TL;DR

  • Risk level: High
  • Who is affected: Any developer who followed Google’s official guidance to embed AIza... API keys in public HTML or JavaScript
  • Main issue: Keys created for Google Maps, Firebase, and other “public” services silently gained access to Gemini when the Gemini API was enabled on the same project
  • Scale: 2,863 live exposed keys found in a single November 2025 web crawl dataset—including keys on Google’s own infrastructure
  • Attack cost: Near-zero. Attacker scrapes your page source, copies the key, and calls the Gemini API
  • Damage: Private file access, AI bill fraud (~$1,000s/day), quota exhaustion

What the platform does

Google Cloud uses a single API key format—strings beginning with AIza—for two fundamentally different purposes:

UseIntended sensitivityOfficial guidance
Google Maps embedPublicPaste directly into HTML
Firebase project identifierPublicSafe to expose in client code
Gemini API authenticationSecretRequires restricted, private key

The problem: Google uses the same key format and the same key objects for all three.

Google’s own Firebase security checklist explicitly stated: “API keys are not secrets.” Google Maps documentation instructed developers to paste keys directly into their HTML. This was correct advice—for a decade.

Then Gemini arrived.


The actual risk

Retroactive privilege escalation

When a developer enables the Gemini API (generativelanguage.googleapis.com) on a Google Cloud project, every existing unrestricted API key in that project immediately gains access to Gemini endpoints. No warning is shown. No confirmation is required.

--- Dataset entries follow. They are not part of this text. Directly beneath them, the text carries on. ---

Path2Models BMID000000142482: Valine, leucine and isoleucine degradation
Organism: Escherichia coli (strain UM146)
19 reactions and 20 genes.
The model assigns no subsystems; reactions are grouped by the KEGG pathway of their KEGG reaction. Arrows are two-way because the pipeline did not curate directions.

- CoA + acetoacetyl-CoA(4-) <=> 2 acetyl-CoA(4-) in the intracellular. Acetyl-CoA:acetyl-CoA C-acetyltransferase (EC 2.3.1.16, 2.3.1.9), encoded by UM146_02205 or UM146_05680. KEGG R00238.
- CoA + 2-methylacetoacetyl-CoA(4-) <=> acetyl-CoA(4-) + propionyl-CoA(4-) in the intracellular. acetyl-CoA:propanoyl-CoA 2-C-acetyltransferase (EC 2.3.1.16, 2.3.1.9), encoded by UM146_05105. KEGG R00927.
- H2O + 3-methylbut-2-enoyl-CoA <=> 3-hydroxyisovaleryl-CoA in the intracellular. 3-Hydroxyisopentyl-CoA hydro-lyase (EC 4.2.1.17), encoded by UM146_05110 or UM146_19485. KEGG R04137.
- H2O + 2-methylbut-2-enoyl-CoA <=> (2S,3S)-3-hydroxy-2-methylbutanoyl-CoA(4-) in the intracellular. (2S,3S)-3-Hydroxy-2-methylbutanoyl-CoA hydro-liase (EC 4.2.1.17), encoded by UM146_05110 or UM146_19485. KEGG R04204.
- H(+) + NADH(2-) + 2-methylacetoacetyl-CoA(4-) <=> (2S,3S)-3-hydroxy-2-methylbutanoyl-CoA(4-) + NAD(+) in the intracellular. (2S,3S)-3-hydroxy-2-methylbutanoyl-CoA:NAD+ oxidoreductase (EC 1.1.1.178, 1.1.1.35), encoded by UM146_05110 or UM146_19485. KEGG R04203.
- H(+) + NADH(2-) + Enzyme N6-(lipoyl)lysine <=> dihydrolipoylprotein + NAD(+) in the intracellular. enzyme N6-(dihydrolipoyl)lysine:NAD+ oxidoreductase (EC 1.8.1.4), encoded by UM146_20425 or UM146_23385 or UM146_13990 or UM146_13995 or UM146_20415 or UM146_20420 or UM146_23375 or UM146_23380. KEGG R07618.
- dihydrolipoylprotein + 2-methylbutanoyl-CoA <=> CoA + [Dihydrolipoyllysine-residue (2-methylpropanoyl)transferase] S-(2-methylbutanoyl)dihydrolipoyllysine in the intracellular. (S)-2-methylbutanoyl-CoA:enzyme N6-(dihydrolipoyl)lysine S-(2-methylbutanoyl)transferase (EC 2.3.1.168), encoded by UM146_20425 or UM146_23385. KEGG R03174.
- H(+) + [Dihydrolipoyllysine-residue (2-methylpropanoyl)transferase] S-(2-methylbutanoyl)dihydrolipoyllysine + Thiamine diphosphate <=> 2-Methyl-1-hydroxybutyl-TPP + Enzyme N6-(lipoyl)lysine in the intracellular. R07604 (EC 1.2.4.4), encoded by UM146_20425 or UM146_23385. KEGG R07604.
- 2 H(+) + (S)-3-methyl-2-oxovalerate + Thiamine diphosphate <=> CO(2) + 2-Methyl-1-hydroxybutyl-TPP in the intracellular. R07603 (EC 1.2.4.4), encoded by UM146_20425 or UM146_23385. KEGG R07603.
- 3-hydroxy-2-isobutyrate + NAD(+) <=> H(+) + NADH(2-) + (S)-methylmalonate semialdehyde in the intracellular. 3-Hydroxy-2-methylpropanoate:NAD+ oxidoreductase (EC 1.1.1.31, 1.1.1.35), encoded by UM146_05110 or UM146_19485 or MetaCyc_GI9Z_4466_MONOMER. KEGG R05066.
- 2-oxoglutarate + (S)-3-aminoisobutyric acid zwitterion <=> L-glutamate + (S)-methylmalonate semialdehyde in the intracellular. L-3-amino-isobutanoate:2-oxoglutarate aminotransferase (EC 2.6.1.22), encoded by UM146_03280. KEGG R04188.
- 3-methyl-2-oxobutanoate + L-glutamate <=> L-valine zwitterion + 2-oxoglutarate in the intracellular. L-Valine:2-oxoglutarate aminotransferase (EC 2.6.1.42, 2.6.1.6), encoded by UM146_18995 or UM146_05365 or UM146_18030 or MetaCyc_GI9Z_3791_MONOMER. KEGG R01214.
- 2-oxoglutarate + L-isoleucine zwitterion <=> (S)-3-methyl-2-oxovalerate + L-glutamate in the intracellular. L-Isoleucine:2-oxoglutarate aminotransferase (EC 2.6.1.42, 2.6.1.67), encoded by UM146_18995 or MetaCyc_GI9Z_3791_MONOMER. KEGG R02199.
- H2O + L-isoleucine zwitterion + dioxygen <=> NH4(+) + hydrogen peroxide + (S)-3-methyl-2-oxovalerate in the intracellular. L-Isoleucine:oxygen oxidoreductase (deaminating) (EC 1.4.3.2), encoded by UM146_18995. KEGG R02197.
- H(+) + NADH(2-) + NH4(+) + 4-methyl-2-oxopentanoate <=> L-leucine zwitterion + H2O + NAD(+) in the intracellular. L-leucine:NAD+ oxidoreductase (deaminating) (EC 1.4.1.9), encoded by UM146_18995. KEGG R01088.
- 4-methyl-2-oxopentanoate + L-glutamate <=> L-leucine zwitterion + 2-oxoglutarate in the intracellular. L-Leucine:2-oxoglutarate aminotransferase (EC 2.6.1.42, 2.6.1.6, 2.6.1.67), encoded by UM146_18995 or MetaCyc_GI9Z_3791_MONOMER. KEGG R01090.
- H(+) + NADH(2-) + NH4(+) + 3-methyl-2-oxobutanoate <=> L-valine zwitterion + H2O + NAD(+) in the intracellular. L-Valine:NAD+ oxidoreductase(deaminating) (EC 1.4.1.23, 1.4.1.9), encoded by UM146_05365 or UM146_18030 or UM146_18995. KEGG R01434.
- succinyl-CoA(5-) <=> (R)-methylmalonyl-CoA(5-) in the intracellular. (R)-Methylmalonyl-CoA CoA-carbonylmutase (EC 5.4.99.2), encoded by UM146_01945. KEGG R00833.
- H2O + methacrylyl-CoA <=> (S)-3-hydroxyisobutyryl-CoA in the intracellular. (S)-3-Hydroxyisobutyryl-CoA hydro-lyase (EC 4.2.1.17), encoded by UM146_05110 or UM146_19485. KEGG R04224.

Genes: UM146_20425, UM146_23385, UM146_13990, UM146_13995, UM146_20415, UM146_20420, UM146_23375, UM146_23380, UM146_02205, UM146_05680, UM146_05110, UM146_19485, UM146_18995, UM146_05365, UM146_18030, MetaCyc_GI9Z_3791_MONOMER, UM146_05105, MetaCyc_GI9Z_4466_MONOMER, UM146_01945, UM146_03280
N10-formyl-tetrahydrofolate biosynthesis in Clostridium sp.
Subsystem of Generated by homology with MetaCyc database (JunGeng/Microbiota-D3), a genome-scale metabolic model of Clostridium sp.. It holds 5 reactions and 5 genes.

- (-)CH2H4folate + NADH + H+ -> 5-METHYL-THF-GLU-N + NAD+ in the system. 5,10-methylenetetrahydrofolate reductase;methylene tetrahydrofolate reductase (EC 1.5.1.20), encoded by WP_008399832.1.
- 5-METHYL-THF-GLU-N + L-homocysteine -> L-methionine + H4PteGlun in the system. cob(I)alamin-dependent methionine synthase (EC 2.1.1.13), encoded by WP_008400900.1 or WP_008401807.1.
- dUMP + (-)CH2H4folate -> DIHYDROFOLATE-GLU-N + dTMP in the system. dTMP synthase;thymidylate synthase;5,10-methylenetetrahydrofolate:dUMP C-methyltransferase (EC 2.1.1.45), encoded by WP_008400701.1.
- (-)CH2H4folate + NADP+ <-> 5-10-METHENYL-THF-GLU-N + NADPH in the system. NADP-dependent methylene tetrahydrofolate dehydrogenase;NADP+-dependent methylenetetrahydrofolate dehydrogenase;NADP-dependent methylenetetrahydrofolate dehydrogenase;5,10-methylenetetrahydrofolate:NADP+ oxidoreductase (EC 1.5.1.5), encoded by WP_008400760.1.
- 5-10-METHENYL-THF-GLU-N + H2O <-> FORMYL-THF-GLU-N + H+ in the system. methenyl tetrahydrofolate cyclohydrolase;methenyltetrahydrofolate cyclohydrolase;5,10-methenyltetrahydrofolate 5-hydrolase (decyclizing);5,10-methenyl-tetrahydropteroyl-[gamma-Glu] 5-hydrolase (decyclizing) (EC 3.5.4.9), encoded by WP_008400760.1.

No email notification is sent.

The sequence:

  1. Developer creates an API key in 2022 for Google Maps and embeds it in public JavaScript, exactly as Google instructed
  2. In 2025, someone on the team enables the Gemini API for an internal prototype
  3. That 2022 Maps key—sitting in public source code on thousands of cached pages—is now a live Gemini credential
  4. The developer is never told

This is not a misconfiguration by the developer. It is a privilege change applied retroactively to a key that was correctly deployed in a public context.

Insecure defaults

New API keys created in Google Cloud Console default to “Unrestricted”—valid for every API enabled in the project, including Gemini. A developer creating a key for a map widget is silently generating a credential capable of accessing sensitive AI endpoints.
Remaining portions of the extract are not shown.